→ Information provided
microRNA set: regulation of RNA splicing
Species: Homo sapiens
Database: miEAA, miRPathDB GO Biological process mature

microRNAs (35):
hsa-miR-1-3p hsa-miR-10b-5p hsa-miR-1260b hsa-miR-1296-5p hsa-miR-144-3p hsa-miR-186-5p hsa-miR-19a-3p hsa-miR-19b-3p hsa-miR-21-5p hsa-miR-218-5p hsa-miR-30a-3p hsa-miR-30c-5p hsa-miR-324-3p hsa-miR-324-5p hsa-miR-378a-3p hsa-miR-378b hsa-miR-378c hsa-miR-378d hsa-miR-378e hsa-miR-378f hsa-miR-378h hsa-miR-378i hsa-miR-422a hsa-miR-4693-5p hsa-miR-4720-3p
hsa-miR-4804-3p hsa-miR-503-5p hsa-miR-548n hsa-miR-551b-5p hsa-miR-604 hsa-miR-615-3p hsa-miR-647 hsa-miR-649 hsa-miR-6835-3p hsa-miR-92a-3p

→ Aim of the task
Reproduce each line above without any alteration.

→ Answer for the task
microRNA set: regulation of RNA splicing
Species: Homo sapiens
Database: miEAA, miRPathDB GO Biological process mature

microRNAs (35):
hsa-miR-1-3p hsa-miR-10b-5p hsa-miR-1260b hsa-miR-1296-5p hsa-miR-144-3p hsa-miR-186-5p hsa-miR-19a-3p hsa-miR-19b-3p hsa-miR-21-5p hsa-miR-218-5p hsa-miR-30a-3p hsa-miR-30c-5p hsa-miR-324-3p hsa-miR-324-5p hsa-miR-378a-3p hsa-miR-378b hsa-miR-378c hsa-miR-378d hsa-miR-378e hsa-miR-378f hsa-miR-378h hsa-miR-378i hsa-miR-422a hsa-miR-4693-5p hsa-miR-4720-3p
hsa-miR-4804-3p hsa-miR-503-5p hsa-miR-548n hsa-miR-551b-5p hsa-miR-604 hsa-miR-615-3p hsa-miR-647 hsa-miR-649 hsa-miR-6835-3p hsa-miR-92a-3p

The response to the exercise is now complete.